(Records excerpted from a collection)
----------

One subsystem of AGORA2 Acinetobacter baumannii Naval 18, a genome-scale metabolic model of Acinetobacter baumannii Naval 18, version 2.01: 11 reactions and 17 genes.

reaction | equation | compartment | EC | gene rule | PMID
2-Oxo-2,5-dihydrofuran-5-acetate delta3-delat2-isomerase | Muconolactone ⇌ 5-Oxo-4,5-dihydrofuran-2-acetate | cytosol | 5.3.3.4 | Acinetobacter_baumannii_Naval_18__.RAST.CDS.2017 | -
3-oxoadipate enol-lactone hydrolase | 5-Oxo-4,5-dihydrofuran-2-acetate + Water → 3-Oxoadipate + proton | cytosol | 3.1.1.24 | Acinetobacter_baumannii_Naval_18__.RAST.CDS.2059 or Acinetobacter_baumannii_Naval_18__.RAST.CDS.2022 | -
protocatechuate 3,4-dioxygenase | Protocatechuate + O2 → 3-Carboxy-cis,cis-muconate + 2 proton | cytosol | 1.13.11.3 | Acinetobacter_baumannii_Naval_18__.RAST.CDS.2055 or Acinetobacter_baumannii_Naval_18__.RAST.CDS.2056 | -
2-Carboxy-2,5-dihydro-5-oxofuran-2-acetate lyase (decyclizing) | 2-Carboxy-2,5-dihydro-5-oxofuran-2-acetate ⇌ 3-Carboxy-cis,cis-muconate + proton | cytosol | 5.5.1.2 | Acinetobacter_baumannii_Naval_18__.RAST.CDS.2060 | -
3-oxoadipyl-CoA thiolase | Coenzyme A + 3-Oxoadipyl-CoA → Acetyl-CoA + Succinyl-CoA | cytosol | 2.3.1.174 | - | -
benzoate 1,2-dioxygenase | benzoate + proton + Nicotinamide adenine dinucleotide - reduced + O2 → cis-1,2-dihydroxycyclohexa-3,5-diene-1-carboxylate + Nicotinamide adenine dinucleotide | cytosol | 1.14.12.10 | (Acinetobacter_baumannii_Naval_18__.RAST.CDS.742 or Acinetobacter_baumannii_Naval_18__.RAST.CDS.1814) or (Acinetobacter_baumannii_Naval_18__.RAST.CDS.2032 or Acinetobacter_baumannii_Naval_18__.RAST.CDS.1815 or Acinetobacter_baumannii_Naval_18__.RAST.CDS.743) | -
1,2-dihydrodihydroxybenzoate dehydrogenase | cis-1,2-dihydroxycyclohexa-3,5-diene-1-carboxylate + Nicotinamide adenine dinucleotide → Catechol + Carbon dioxide + proton + Nicotinamide adenine dinucleotide - reduced | cytosol | 1.3.1.25 | Acinetobacter_baumannii_Naval_18__.RAST.CDS.740 | -
catechol 1,2-dioxygenase | Catechol + O2 → cis,cis-Muconate + proton | cytosol | 1.13.11.1 | Acinetobacter_baumannii_Naval_18__.RAST.CDS.2018 | -
muconate cycloisomerase | cis,cis-Muconate + proton ⇌ mucolactone | cytosol | 5.5.1.1 | Acinetobacter_baumannii_Naval_18__.RAST.CDS.2016 | -
Benzoate 1,2-dioxygenase, NADP | benzoate + proton + Nicotinamide adenine dinucleotide phosphate - reduced + O2 → cis-1,2-dihydroxycyclohexa-3,5-diene-1-carboxylate + Nicotinamide adenine dinucleotide phosphate | cytosol | 1.14.12.10 | (Acinetobacter_baumannii_Naval_18__.RAST.CDS.1814 or Acinetobacter_baumannii_Naval_18__.RAST.CDS.742) or (Acinetobacter_baumannii_Naval_18__.RAST.CDS.743 or Acinetobacter_baumannii_Naval_18__.RAST.CDS.2032 or Acinetobacter_baumannii_Naval_18__.RAST.CDS.1815) | -
4-carboxymuconolactone decarboxylase | 2-Carboxy-2,5-dihydro-5-oxofuran-2-acetate + proton → 5-Oxo-4,5-dihydrofuran-2-acetate + Carbon dioxide | cytosol | 4.1.1.44 | Acinetobacter_baumannii_Naval_18__.RAST.CDS.2057 or Acinetobacter_baumannii_Naval_18__.RAST.CDS.4169 or Acinetobacter_baumannii_Naval_18__.RAST.CDS.2707 | -

Subsystem: Benzoate degradation
ketogenesis in an organism or community that the file does not name
Subsystem of azospira_genomic (mishakula-group/community_sampling), a genome-scale metabolic model of an organism or community that the file does not name. It holds 22 reactions and 6 genes.
The model file names no subsystems; reactions are grouped by the subsystem or pathway that their identifiers have in BiGG, VMH, KEGG or MetaCyc.

1. (S)-3-hydroxy-3-methylglutaryl-CoA acetoacetate-lyase (acetyl-CoA-forming), EC 4.1.3.4
   HMG-CoA0 [oryzae_c] + 0.01 oryzae_rxn00991_oryzae_c0_oryzae_c upper bound [fraction_reaction] -> Acetyl-CoA0 [oryzae_c] + Acetoacetate0 [oryzae_c]
   Genes: oryzae_NC_016616_1_1013294_1014190

2. (R)-3-Hydroxybutanoate:NAD+ oxidoreductase, EC 1.1.1.30
   NAD0 [oryzae_c] + (R)-3-Hydroxybutanoate0 [oryzae_c] + 0.01 oryzae_BDH_oryzae_c upper bound [fraction_reaction] <-> H+0 [oryzae_c] + NADH0 [oryzae_c] + Acetoacetate0 [oryzae_c] + 0.01 oryzae_BDH_oryzae_c lower bound [fraction_reaction]
   Genes: oryzae_NC_016616_1_2467816_2468583

3. R05506, EC 2.3.1.16
   CoA0 [oryzae_c] + Benzoyl acetyl-CoA0 [oryzae_c] + 0.01 oryzae_rxn03796_oryzae_c0_oryzae_c upper bound [fraction_reaction] <-> H+0 [oryzae_c] + Acetyl-CoA0 [oryzae_c] + Benzoyl-CoA0 [oryzae_c] + 0.01 oryzae_rxn03796_oryzae_c0_oryzae_c lower bound [fraction_reaction]
   Genes: oryzae_NC_016616_1_331042_329777

4. Acetyl-CoA:acetyl-CoA C-acetyltransferase, EC 2.3.1.9, 2.3.1.16
   2 Acetyl-CoA0 [oryzae_c] + 0.01 oryzae_ACACT1_oryzae_c upper bound [fraction_reaction] <-> CoA0 [oryzae_c] + Acetoacetyl-CoA0 [oryzae_c] + 0.01 oryzae_ACACT1_oryzae_c lower bound [fraction_reaction]
   Genes: oryzae_NC_016616_1_1002379_1003551 or oryzae_NC_016616_1_319623_318427 or oryzae_NC_016616_1_331042_329777 or oryzae_NC_016616_1_3484069_3482900

5. Succinyl-CoA:acetyl-CoA C-acyltransferase, EC 2.3.1.16
   CoA0 [oryzae_c] + 3-Oxoadipyl-CoA0 [oryzae_c] + 0.01 oryzae__3OXCOAT_oryzae_c lower bound [fraction_reaction] -> Acetyl-CoA0 [oryzae_c] + Succinyl-CoA0 [oryzae_c]
   Genes: oryzae_NC_016616_1_331042_329777

6. acetyl-CoA:propanoyl-CoA 2-C-acetyltransferase, EC 2.3.1.16
   Acetyl-CoA0 [oryzae_c] + Propionyl-CoA0 [oryzae_c] + 0.01 oryzae_ACACT10m_oryzae_c upper bound [fraction_reaction] <-> CoA0 [oryzae_c] + 2-Methylacetoacetyl-CoA0 [oryzae_c] + 0.01 oryzae_ACACT10m_oryzae_c lower bound [fraction_reaction]
   Genes: oryzae_NC_016616_1_331042_329777

7. butanoyl-CoA:acetyl-CoA C-butanoyltransferase, EC 2.3.1.16
   Acetyl-CoA0 [oryzae_c] + Butyryl-CoA0 [oryzae_c] + 0.01 oryzae_ACACT2_oryzae_c upper bound [fraction_reaction] <-> CoA0 [oryzae_c] + 3-Oxohexanoyl-CoA0 [oryzae_c] + 0.01 oryzae_ACACT2_oryzae_c lower bound [fraction_reaction]
   Genes: oryzae_NC_016616_1_331042_329777

8. Octanoyl-CoA:acetyl-CoA C-acyltransferase, EC 2.3.1.16
   Acetyl-CoA0 [oryzae_c] + Octanoyl-CoA0 [oryzae_c] + 0.01 oryzae_ACACT4m_oryzae_c upper bound [fraction_reaction] <-> CoA0 [oryzae_c] + 3-Oxodecanoyl-CoA0 [oryzae_c] + 0.01 oryzae_ACACT4m_oryzae_c lower bound [fraction_reaction]
   Genes: oryzae_NC_016616_1_331042_329777

9. myristoyl-CoA:acetylCoA C-myristoyltransferase, EC 2.3.1.16
   Acetyl-CoA0 [oryzae_c] + Myristoyl-CoA0 [oryzae_c] + 0.01 oryzae_ACACT7m_oryzae_c upper bound [fraction_reaction] <-> CoA0 [oryzae_c] + 3-Oxopalmitoyl-CoA0 [oryzae_c] + 0.01 oryzae_ACACT7m_oryzae_c lower bound [fraction_reaction]
   Genes: oryzae_NC_016616_1_331042_329777

10. Decanoyl-CoA:acetyl-CoA C-acyltransferase, EC 2.3.1.16
   Acetyl-CoA0 [oryzae_c] + Decanoyl-CoA0 [oryzae_c] + 0.01 oryzae_ACACT5r_1_oryzae_c upper bound [fraction_reaction] <-> CoA0 [oryzae_c] + 3-Oxododecanoyl-CoA0 [oryzae_c] + 0.01 oryzae_ACACT5r_1_oryzae_c lower bound [fraction_reaction]
   Genes: oryzae_NC_016616_1_331042_329777

11. Hexanoyl-CoA:acetyl-CoA C-acyltransferase, EC 2.3.1.16
   Acetyl-CoA0 [oryzae_c] + Hexanoyl-CoA0 [oryzae_c] + 0.01 oryzae_rxn03248_oryzae_c0_oryzae_c upper bound [fraction_reaction] <-> CoA0 [oryzae_c] + 3-Oxooctanoyl-CoA0 [oryzae_c] + 0.01 oryzae_rxn03248_oryzae_c0_oryzae_c lower bound [fraction_reaction]
   Genes: oryzae_NC_016616_1_331042_329777

12. Acyl-CoA:acetyl-CoA C-acyltransferase, EC 2.3.1.16
   Acetyl-CoA0 [oryzae_c] + Acyl-CoA0 [oryzae_c] + 0.01 oryzae_KATp_oryzae_c upper bound [fraction_reaction] <-> CoA0 [oryzae_c] + 3-Oxoacyl-CoA0 [oryzae_c] + 0.01 oryzae_KATp_oryzae_c lower bound [fraction_reaction]
   Genes: oryzae_NC_016616_1_331042_329777

13. Lauroyl-CoA:acetyl-CoA C-acyltransferase, EC 2.3.1.16
   Acetyl-CoA0 [oryzae_c] + Lauroyl-CoA0 [oryzae_c] + 0.01 oryzae_ACACT6m_oryzae_c upper bound [fraction_reaction] <-> CoA0 [oryzae_c] + 3-Oxotetradecanoyl-CoA0 [oryzae_c] + 0.01 oryzae_ACACT6m_oryzae_c lower bound [fraction_reaction]
   Genes: oryzae_NC_016616_1_331042_329777

14. R07891, EC 2.3.1.16
   Acetyl-CoA0 [oryzae_c] + OPC6-CoA0 [oryzae_c] + 0.01 oryzae_rxn07681_oryzae_c0_oryzae_c upper bound [fraction_reaction] <-> CoA0 [oryzae_c] + 3-Oxo-OPC8-CoA0 [oryzae_c] + 0.01 oryzae_rxn07681_oryzae_c0_oryzae_c lower bound [fraction_reaction]
   Genes: oryzae_NC_016616_1_331042_329777

15. R07895, EC 2.3.1.16
   Acetyl-CoA0 [oryzae_c] + OPC4-CoA0 [oryzae_c] + 0.01 oryzae_rxn07685_oryzae_c0_oryzae_c upper bound [fraction_reaction] <-> CoA0 [oryzae_c] + 3-Oxo-OPC6-CoA0 [oryzae_c] + 0.01 oryzae_rxn07685_oryzae_c0_oryzae_c lower bound [fraction_reaction]
   Genes: oryzae_NC_016616_1_331042_329777

16. R07899, EC 2.3.1.16
   Acetyl-CoA0 [oryzae_c] + (+)-7-Isojasmonic acid CoA0 [oryzae_c] + 0.01 oryzae_rxn07689_oryzae_c0_oryzae_c upper bound [fraction_reaction] <-> CoA0 [oryzae_c] + 3-Oxo-OPC4-CoA0 [oryzae_c] + 0.01 oryzae_rxn07689_oryzae_c0_oryzae_c lower bound [fraction_reaction]
   Genes: oryzae_NC_016616_1_331042_329777

17. R07937, EC 2.3.1.16
   Acetyl-CoA0 [oryzae_c] + (4Z,7Z,10Z,13Z,16Z,19Z)-Docosahexaenoyl-CoA0 [oryzae_c] + 0.01 oryzae_rxn07727_oryzae_c0_oryzae_c upper bound [fraction_reaction] <-> CoA0 [oryzae_c] + (6Z,9Z,12Z,15Z,18Z,21Z)-3-Oxotetracosahexa-6,9,12,15,18,21-enoyl-CoA0 [oryzae_c] + 0.01 oryzae_rxn07727_oryzae_c0_oryzae_c lower bound [fraction_reaction]
   Genes: oryzae_NC_016616_1_331042_329777

18. R07953, EC 2.3.1.16
   Acetyl-CoA0 [oryzae_c] + (4Z,7Z,10Z,13Z,16Z)-Docosapentaenoyl-CoA0 [oryzae_c] + 0.01 oryzae_rxn07743_oryzae_c0_oryzae_c upper bound [fraction_reaction] <-> CoA0 [oryzae_c] + (6Z,9Z,12Z,15Z,18Z)-3-Oxotetracosapenta-6,9,12,15,18-enoyl-CoA0 [oryzae_c] + 0.01 oryzae_rxn07743_oryzae_c0_oryzae_c lower bound [fraction_reaction]
   Genes: oryzae_NC_016616_1_331042_329777

19. 7-methyl-3-oxo-6-octenoyl-CoA:acetyl-CoA C-acyltransferase, EC 2.3.1.16
   CoA0 [oryzae_c] + 7-Methyl-3-oxo-6-octenoyl-CoA0 [oryzae_c] + 0.01 oryzae_rxn07880_oryzae_c0_oryzae_c upper bound [fraction_reaction] <-> Acetyl-CoA0 [oryzae_c] + 5-Methylhex-4-enoyl-CoA0 [oryzae_c] + 0.01 oryzae_rxn07880_oryzae_c0_oryzae_c lower bound [fraction_reaction]
   Genes: oryzae_NC_016616_1_331042_329777

20. 3-methylcrotonyl-CoA:acetyl-CoA C-acyltransferase, EC 2.3.1.16
   CoA0 [oryzae_c] + 5-Methyl-3-oxo-4-hexenoyl-CoA0 [oryzae_c] + 0.01 oryzae_rxn07884_oryzae_c0_oryzae_c upper bound [fraction_reaction] <-> H+0 [oryzae_c] + Acetyl-CoA0 [oryzae_c] + Dimethylacryloyl-CoA0 [oryzae_c] + 0.01 oryzae_rxn07884_oryzae_c0_oryzae_c lower bound [fraction_reaction]
   Genes: oryzae_NC_016616_1_331042_329777

21. 3-ketoacyl-CoA thiolase, EC 2.3.1.16
   CoA0 [oryzae_c] + 3-Oxostearoyl-CoA0 [oryzae_c] + 0.01 oryzae_rxn08767_oryzae_c0_oryzae_c upper bound [fraction_reaction] -> H+0 [oryzae_c] + Acetyl-CoA0 [oryzae_c] + Palmitoyl-CoA0 [oryzae_c]
   Genes: oryzae_NC_016616_1_331042_329777

22. 3-hydroxy-3-(4-methylpent-3-en-1-yl)glutaryl-CoA acetate-lyase (7-methyl-3-oxooct-6-enoyl-CoA-forming), EC 4.1.3.4
   3-Hydroxy-3-(4-methylpent-3-en-1-yl)glutaryl-CoA0 [oryzae_c] + 0.01 oryzae_rxn07879_oryzae_c0_oryzae_c upper bound [fraction_reaction] <-> Acetate0 [oryzae_c] + 7-Methyl-3-oxo-6-octenoyl-CoA0 [oryzae_c] + 0.01 oryzae_rxn07879_oryzae_c0_oryzae_c lower bound [fraction_reaction]
   Genes: oryzae_NC_016616_1_1013294_1014190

----------

Exercise
For each line above that includes "organism", copy the line.

Written answer
ketogenesis in an organism or community that the file does not name
Subsystem of azospira_genomic (mishakula-group/community_sampling), a genome-scale metabolic model of an organism or community that the file does not name. It holds 22 reactions and 6 genes.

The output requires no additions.